Cosa sono i Veda

I Veda sono i più antichi testi della cultura indiana, hanno carattere ritualistico e filosofico e sono quattro volumi compilati in sanscrito vedico. Il contenuto di questi testi è estremamente vasto e abbraccia argomenti anche molto diversi tra loro.

La datazione dei Veda è incerta perché per molto tempo sono stati tramandati in forma orale. Tuttavia vengono spesso fatti risalire al secondo millennio a. C.

I Veda rappresentavano la conoscenza per la civiltà indiana dell’epoca. Il termine Veda significa infatti propio “conoscenza” o “sapere”. L’esigenza della salvezza attraverso la ritualità e il sacrificio così come l’aspirazione all’illuminazione e all’infinito, mettono in evidenza una profonda tendenza alla spiritualità dell’India antica. I saggi pregavano, tra le altre cose, per l’illuminazione spirituale, leggiamo infatti nelle parole del famoso Gayatri Mantra: “Nel sorgere, cessare e perdurare della vita, la natura essenziale che illumina l’esistenza è degna di adorazione. Possano tutti percepire attraverso l’intelletto sottile il fulgore dell’illuminazione.” (Nota: quella qui proposta è solo una delle possibili traduzioni dal sanscrito).

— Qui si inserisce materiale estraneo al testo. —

Lactobacillus crispatus strain UMNLC14 (Tjmoutinho/Lactobacillus): Geraniol degradation
Organism: Lactobacillus crispatus
3 reactions and 1 gene.
The model file names no subsystems; reactions are grouped by the subsystem or pathway that their identifiers have in BiGG, VMH, KEGG or MetaCyc.

reaction | equation | compartment | EC | gene rule | PMID
rxn07875_c: rxn07875 | H2O + NAD + Geranial <=> NADH + 2 H+ + Geranic acid | cytosol | 1.2.1.-, 1.2.1.86 | 47770__SBML_DOTOSBML_DOT__peg_._1202 | -
rxn07876_c: rxn07876 | H2O + NAD + (R)-(+)-Citronellal <=> NADH + 2 H+ + Citronellate | cytosol | 1.2.1.- | 47770__SBML_DOTOSBML_DOT__peg_._1202 | -
rxn07885_c: rxn07885 | H2O + NAD + (S)-(-)-Citronellal <=> NADH + 2 H+ + Citronellate | cytosol | 1.2.1.- | 47770__SBML_DOTOSBML_DOT__peg_._1202 | -
A KEGG organism pathway
Organism: Pseudoblastomonas flavescens (Prokaryotes > Bacteria > Alphaproteobacteria > Pseudoblastomonas)

Reaction sequence 1
Step 1: Pyruvate => (S)-2-Acetolactate. (S)-2-Acetolactate + CO2 <=> 2 Pyruvate (R00226, EC 2.2.1.6). Catalysed by acetolactate synthase I/II/III large subunit: QQW98_09065, ilvG (QQW98_11365), QQW98_13345; acetolactate synthase I/III small subunit: QQW98_11360.
Step 2: (S)-2-Acetolactate <=> 3-Hydroxy-3-methyl-2-oxobutanoic acid (R05071, EC 1.1.1.86). Catalysed by ketol-acid reductoisomerase: ilvC (QQW98_11370), ilvC (QQW98_12235).
Step 3: 3-Hydroxy-3-methyl-2-oxobutanoic acid => (R)-2,3-Dihydroxy-3-methylbutanoate. (R)-2,3-Dihydroxy-3-methylbutanoate + NADP+ <=> 3-Hydroxy-3-methyl-2-oxobutanoic acid + NADPH + H+ (R04440, EC 1.1.1.86). Catalysed by ketol-acid reductoisomerase: ilvC.
* Alternative to steps 2-3: (S)-2-Acetolactate => (R)-2,3-Dihydroxy-3-methylbutanoate. (R)-2,3-Dihydroxy-3-methylbutanoate + NADP+ <=> (S)-2-Acetolactate + NADPH + H+ (R04439, EC 1.1.1.86). Catalysed by ketol-acid reductoisomerase: ilvC.
Step 4: (R)-2,3-Dihydroxy-3-methylbutanoate => 3-Methyl-2-oxobutanoic acid. (R)-2,3-Dihydroxy-3-methylbutanoate <=> 3-Methyl-2-oxobutanoic acid + H2O (R04441, EC 4.2.1.9). Catalysed by dihydroxy-acid dehydratase: ilvD (QQW98_11375).
Step 5: 3-Methyl-2-oxobutanoic acid <=> L-Valine. L-Valine + 2-Oxoglutarate <=> 3-Methyl-2-oxobutanoic acid + L-Glutamate (R01214, EC 2.6.1.42). Catalysed by branched-chain amino acid aminotransferase: QQW98_00920, QQW98_11510.
Step 6: New starting compound: 2-Oxobutanoate => (S)-2-Aceto-2-hydroxybutanoate. Pyruvate + 2-Oxobutanoate <=> (S)-2-Aceto-2-hydroxybutanoate + CO2 (R08648, EC 2.2.1.6). Catalysed by acetolactate synthase I/II/III large subunit: QQW98_09065, ilvG, QQW98_13345; acetolactate synthase I/III small subunit: QQW98_11360.
Step 7: (S)-2-Aceto-2-hydroxybutanoate <=> (R)-3-Hydroxy-3-methyl-2-oxopentanoate (R05069, EC 1.1.1.86). Catalysed by ketol-acid reductoisomerase: ilvC.
Step 8: (R)-3-Hydroxy-3-methyl-2-oxopentanoate => (R)-2,3-Dihydroxy-3-methylpentanoate. (R)-2,3-Dihydroxy-3-methylpentanoate + NADP+ <=> (R)-3-Hydroxy-3-methyl-2-oxopentanoate + NADPH + H+ (R05068, EC 1.1.1.86). Catalysed by ketol-acid reductoisomerase: ilvC.
Step 9: (R)-2,3-Dihydroxy-3-methylpentanoate => (S)-3-Methyl-2-oxopentanoic acid. (R)-2,3-Dihydroxy-3-methylpentanoate <=> (S)-3-Methyl-2-oxopentanoic acid + H2O (R05070, EC 4.2.1.9). Catalysed by dihydroxy-acid dehydratase: ilvD.
Step 10: (S)-3-Methyl-2-oxopentanoic acid <=> L-Isoleucine. L-Isoleucine + 2-Oxoglutarate <=> (S)-3-Methyl-2-oxopentanoic acid + L-Glutamate (R02199, EC 2.6.1.42). Catalysed by branched-chain amino acid aminotransferase: QQW98_00920, QQW98_11510.

Reaction sequence 2
Step 1: L-Aspartate => 4-Phospho-L-aspartate. ATP + L-Aspartate <=> ADP + 4-Phospho-L-aspartate (R00480, EC 2.7.2.4). Catalysed by aspartate kinase: QQW98_06265.
Step 2: 4-Phospho-L-aspartate => L-Aspartate 4-semialdehyde. L-Aspartate 4-semialdehyde + Orthophosphate + NADP+ <=> 4-Phospho-L-aspartate + NADPH + H+ (R02291, EC 1.2.1.11). Catalysed by aspartate-semialdehyde dehydrogenase: QQW98_10530.
Step 3: L-Aspartate 4-semialdehyde => (2S,4S)-4-Hydroxy-2,3,4,5-tetrahydrodipicolinate. L-Aspartate 4-semialdehyde + Pyruvate <=> (2S,4S)-4-Hydroxy-2,3,4,5-tetrahydrodipicolinate + H2O (R10147, EC 4.3.3.7). Catalysed by 4-hydroxy-tetrahydrodipicolinate synthase: dapA (QQW98_10215).
Step 4: (2S,4S)-4-Hydroxy-2,3,4,5-tetrahydrodipicolinate => 2,3,4,5-Tetrahydrodipicolinate. 2,3,4,5-Tetrahydrodipicolinate + NAD+ + H2O <=> (2S,4S)-4-Hydroxy-2,3,4,5-tetrahydrodipicolinate + NADH + H+ (R04198, EC 1.17.1.8). Catalysed by 4-hydroxy-tetrahydrodipicolinate reductase: dapB (QQW98_07130). Alternatively: 2,3,4,5-Tetrahydrodipicolinate + NADP+ + H2O <=> (2S,4S)-4-Hydroxy-2,3,4,5-tetrahydrodipicolinate + NADPH + H+ (R04199, EC 1.17.1.8). Catalysed by 4-hydroxy-tetrahydrodipicolinate reductase: dapB.
Step 5: 2,3,4,5-Tetrahydrodipicolinate => N-Succinyl-2-L-amino-6-oxoheptanedioate. Succinyl-CoA + 2,3,4,5-Tetrahydrodipicolinate + H2O <=> CoA + N-Succinyl-2-L-amino-6-oxoheptanedioate (R04365, EC 2.3.1.117). Catalysed by 2,3,4,5-tetrahydropyridine-2,6-dicarboxylate N-succinyltransferase: dapD (QQW98_08750).
Step 6: N-Succinyl-2-L-amino-6-oxoheptanedioate => N-Succinyl-LL-2,6-diaminoheptanedioate. N-Succinyl-LL-2,6-diaminoheptanedioate + 2-Oxoglutarate <=> N-Succinyl-2-L-amino-6-oxoheptanedioate + L-Glutamate (R04475, EC 2.6.1.17). Catalysed by acetylornithine/N-succinyldiaminopimelate aminotransferase: QQW98_04350.
Step 7: N-Succinyl-LL-2,6-diaminoheptanedioate => LL-2,6-Diaminoheptanedioate. N-Succinyl-LL-2,6-diaminoheptanedioate + H2O <=> Succinate + LL-2,6-Diaminoheptanedioate (R02734, EC 3.5.1.18). Catalysed by succinyl-diaminopimelate desuccinylase: dapE (QQW98_07110).
Step 8: LL-2,6-Diaminoheptanedioate <=> meso-2,6-Diaminoheptanedioate (R02735, EC 5.1.1.7). Catalysed by diaminopimelate epimerase: dapF (QQW98_13360).
Step 9: meso-2,6-Diaminoheptanedioate => L-Lysine. meso-2,6-Diaminoheptanedioate <=> L-Lysine + CO2 (R00451, EC 4.1.1.20). Catalysed by diaminopimelate decarboxylase: lysA (QQW98_09580), QQW98_12760.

Questo è uno dei mantra più conosciuti e importanti della cultura indiana, ed è uno dei 1.028 inni che compongono il Rgveda, il primo volume, e che riflettono le idee religiose delle popolazioni indo-arie. Già in questo primo Veda troviamo dei riferimenti allo Yoga, inteso come unione della mente con il divino.

Nel secondo volume, il Samaveda, gli inni vengono riportati sotto forma di canto, si tratta infatti di mantra cantati. Tant’è che il termine Samaveda può essere tradotto come “Veda delle melodie”.

Il terzo volume, il Yajurveda, è dedicato alle preghiere e alle formule sacrificali. Quella vedica è infatti una tradizione rituale e i Veda furono scritti a supporto di articolate pratiche votive. 

Il quarto libro, l’Atharvaveda, riporta delle formule magiche. Questa contaminazione con la magia e la stregoneria lo fece considerare parte dei Sacri Veda solamente in un secondo tempo. In questo testo però si trovano anche degli inni di contenuto teosofico e cosmogonico, e per la prima volta viene trattato il concetto di forza vitale o Prana. È in questo Veda infatti che appaiono i primi cenni sul pranayama.

Nei Veda troviamo le prime apparizioni dello Yoga in forma scritta in cui viene esposto l’uso della meditazione per ottenere uno stato di coscienza superiore e di unità con il divino. Le pratiche meditative che leggiamo nei Veda anticipano quelle descritte da Patanjali alcuni secoli dopo negli Yoga Sutra. Ecco perché, anche per i moderni Yogin, i Veda costituiscono un vero e proprio patrimonio inestimabile.

Buona pratica consapevole a tutti!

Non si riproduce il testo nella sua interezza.